## Records shown
Pathway: Nucleocytoplasmic transport - Vicugna pacos (alpaca)
KEGG pathway vpc03013
Organism: Vicugna pacos (alpaca) (Eukaryotes > Animals > Mammals > Artiodactyla)
Class: Genetic Information Processing > Translation

Genes:
- EEF1A2 (102524810): LOW QUALITY PROTEIN: elongation factor 1-alpha 2 [K03231]
- 102529891: elongation factor 1-alpha 1-like [K03231]
- 102540473: elongation factor 1-alpha 1 [K03231]
- SENP2 (102533889): sentrin-specific protease 2 isoform X2 [K03345; EC 3.4.22.68]
- NMD3 (102528329): 60S ribosomal export protein NMD3 isoform X1 [K07562]
- RAN (102538429): GTP-binding nuclear protein Ran [K07936]
- 102545205: LOW QUALITY PROTEIN: GTP-binding nuclear protein Ran-like [K07936]
- 116282961: GTP-binding nuclear protein Ran-like [K07936]
- TPR (102537514): nucleoprotein TPR [K09291]
- UBE2I (102539816): ubiquitin-conjugating enzyme E2 I [K10577]
- SUMO3 (102529031): small ubiquitin-related modifier [K12160]
- SUMO2 (102530322): small ubiquitin-related modifier [K12160]
- 102539507: small ubiquitin-related modifier [K12160]
- SUMO1 (102544503): small ubiquitin-related modifier [K12160]
- RGPD4 (102530506): ranBP2-like and GRIP domain-containing protein 4 isoform X2 [K12172; EC 2.3.2.-]
- DDX39B (102540600): spliceosome RNA helicase DDX39B [K12812; EC 5.6.2.7]
- ACIN1 (102526511): apoptotic chromatin condensation inducer in the nucleus [K12875]
- RBM8A (102526383): RNA-binding protein 8A [K12876]
- MAGOHB (102532153): protein mago nashi [K12877]
- MAGOH (102532659): protein mago nashi [K12877]
- THOC1 (102539587): THO complex subunit 1 [K12878]
- THOC2 (102539815): THO complex subunit 2 [K12879]
- THOC3 (102534457): THO complex subunit 3 [K12880]
- NCBP1 (102529939): nuclear cap-binding protein subunit 1 [K12882]
- NCBP2L (102537096): nuclear cap-binding protein subunit 2 [K12883]
- NCBP2 (102538309): nuclear cap-binding protein subunit 2 [K12883]
- EIF4A3 (102538804): eukaryotic initiation factor 4A-III [K13025; EC 5.6.2.7]
- PNN (102536202): pinin [K13114]
- SNUPN (102534181): snurportin-1 [K13151]
- SRRM1 (102540757): serine/arginine repetitive matrix protein 1 [K13171]
- THOC5 (102524976): THO complex subunit 5 [K13174]
- THOC6 (102530716): THO complex subunit 6 [K13175]
- THOC7 (102529519): THO complex subunit 7 [K13176]
- SEC13 (102542971): protein transport protein SEC13 [K14004]
- NXF1 (102535701): nuclear RNA export factor 1 [K14284]
- NXT2 (102525841): NTF2-related export protein 2 isoform X2 [K14285]
- NXT1 (102545717): NTF2-related export protein 1 [K14285]
- XPOT (102529945): exportin-T [K14288]
- XPO5 (102541700): exportin-5 [K14289]
- XPO1 (102530690): exportin-1 isoform X1 [K14290]
- PHAX (102533621): phosphorylated adapter RNA export protein [K14291]
- KPNB1 (102531080): importin subunit beta-1 [K14293]
- PYM1 (102538320): partner of Y14 and mago [K14294]
- NUP50 (102529334): nuclear pore complex protein Nup50 [K14295]
- NUP153 (102544898): nuclear pore complex protein Nup153 isoform X2 [K14296]
- NUP98 (102538739): nuclear pore complex protein Nup98-Nup96 isoform X3 [K14297]
- RAE1 (102526394): mRNA export factor [K14298]
- SEH1L (102531074): nucleoporin SEH1 [K14299]
- NUP133 (102539845): nuclear pore complex protein Nup133 [K14300]
- NUP107 (102536253): nuclear pore complex protein Nup107 [K14301]
- NUP37 (102528879): nuclear pore complex protein Nup37 [K14302]
- NUP160 (102525716): nuclear pore complex protein Nup160 [K14303]
- NUP85 (102531334): nuclear pore complex protein Nup85 [K14304]
- NUP43 (102532477): nuclear pore complex protein Nup43 [K14305]
- NUP62 (102532861): nuclear pore complex protein Nup62 [K14306]
- NUP62CL (102537598): nuclear pore complex protein Nup62 [K14306]
- NUP58 (102526973): nucleoporin p58/p45 [K14307]
- NUP54 (102530833): nuclear pore complex protein Nup54 [K14308]
- NUP93 (102529709): nuclear pore complex protein Nup93 [K14309]
- NUP205 (102528397): nuclear pore complex protein Nup205 [K14310]
- NUP188 (102535836): nuclear pore complex protein Nup188 [K14311]
- NUP155 (102531788): nuclear pore complex protein Nup155 [K14312]
- NUP35 (102542562): nuclear pore complex protein Nup53 [K14313]
- NUP210L (102534042): nuclear pore complex protein Nup210 [K14314]
- NUP210 (102539499): nuclear pore complex protein Nup210 [K14314]
- NDC1 (102533154): nucleoporin NDC1 [K14315]
- 102530045: nuclear pore complex protein Nup121 [K14316]
- POM121L2 (102544365): nuclear pore complex protein Nup121 [K14316]
- POM121C (102545431): nuclear pore complex protein Nup121 [K14316]
- NUP214 (102527807): nuclear pore complex protein Nup214 [K14317]
- NUP88 (102540865): nuclear pore complex protein Nup88 [K14318]
- RANGAP1 (102536597): Ran GTPase-activating protein 1 [K14319]
- AAAS (102539969): aladin [K14320]
- NUP42 (102531193): nucleoporin-like protein 2 [K14321]
- CASC3 (102535699): protein CASC3 [K14323]
- SAP18 (102545105): histone deacetylase complex subunit SAP18 [K14324]
- RNPS1 (102526432): RNA-binding protein with serine-rich domain 1 [K14325]
- UPF1 (102541674): regulator of nonsense transcripts 1 [K14326; EC 5.6.2.5, 5.6.2.3]
- UPF2 (102526451): regulator of nonsense transcripts 2 [K14327]
- UPF3A (102531275): regulator of nonsense transcripts 3 [K14328]
- UPF3B (102539868): regulator of nonsense transcripts 3 [K14328]
- KPNA6 (102527871): importin subunit alpha-7 isoform X1 [K15042]
- KPNA5 (102544239): importin subunit alpha-6 [K15042]
- KPNA7 (102529328): importin subunit alpha-8 [K15043]
- KPNA2 (102539706): importin subunit alpha-1 [K15043]
- TNPO3 (102541043): transportin-3 isoform X1 [K15436]
- CSE1L (102538085): exportin-2 [K18423]
- XPO7 (102527041): exportin-7 [K18460]
- 102525904: ATP-dependent RNA helicase DDX19B [K18655; EC 5.6.2.7]
- 102526151: ATP-dependent RNA helicase DDX19A [K18655; EC 5.6.2.7]
- GLE1 (102540638): nucleoporin GLE1 [K18723]
- TNPO2 (102543632): transportin-2 [K18727]
- TNPO1 (102539033): transportin-1 [K18752]
- IPO8 (102536053): importin-8 [K18755]
- IPO4 (102541035): importin-4 [K20221]
- IPO5 (102540982): importin-5 [K20222]
- IPO7 (102526791): importin-7 [K20223]
- IPO9 (102536379): importin-9 [K20224]
- TMEM33 (102546164): transmembrane protein 33 [K20724]
- KPNA3 (102527405): importin subunit alpha-4 [K23583]
- KPNA4 (102529366): importin subunit alpha-3 isoform X1 [K23583]
- KPNA1 (102529988): importin subunit alpha-5 [K23940]
- AHCTF1 (102544901): protein ELYS [K25129]
- IPO11 (102536356): importin-11 [K25201]
- XPO4 (102541789): exportin-4 [K25203]
- XPO6 (102530688): exportin-6 [K25204]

## Work to be completed
Only the lines above starting at the line that holds "- NUP43 (102532477): nuclear" and ending at the line that holds "- NUP205 (102528397): nuclear" are to be repeated, exactly and in full.

## Result of this exercise
- NUP43 (102532477): nuclear pore complex protein Nup43 [K14305]
- NUP62 (102532861): nuclear pore complex protein Nup62 [K14306]
- NUP62CL (102537598): nuclear pore complex protein Nup62 [K14306]
- NUP58 (102526973): nucleoporin p58/p45 [K14307]
- NUP54 (102530833): nuclear pore complex protein Nup54 [K14308]
- NUP93 (102529709): nuclear pore complex protein Nup93 [K14309]
- NUP205 (102528397): nuclear pore complex protein Nup205 [K14310]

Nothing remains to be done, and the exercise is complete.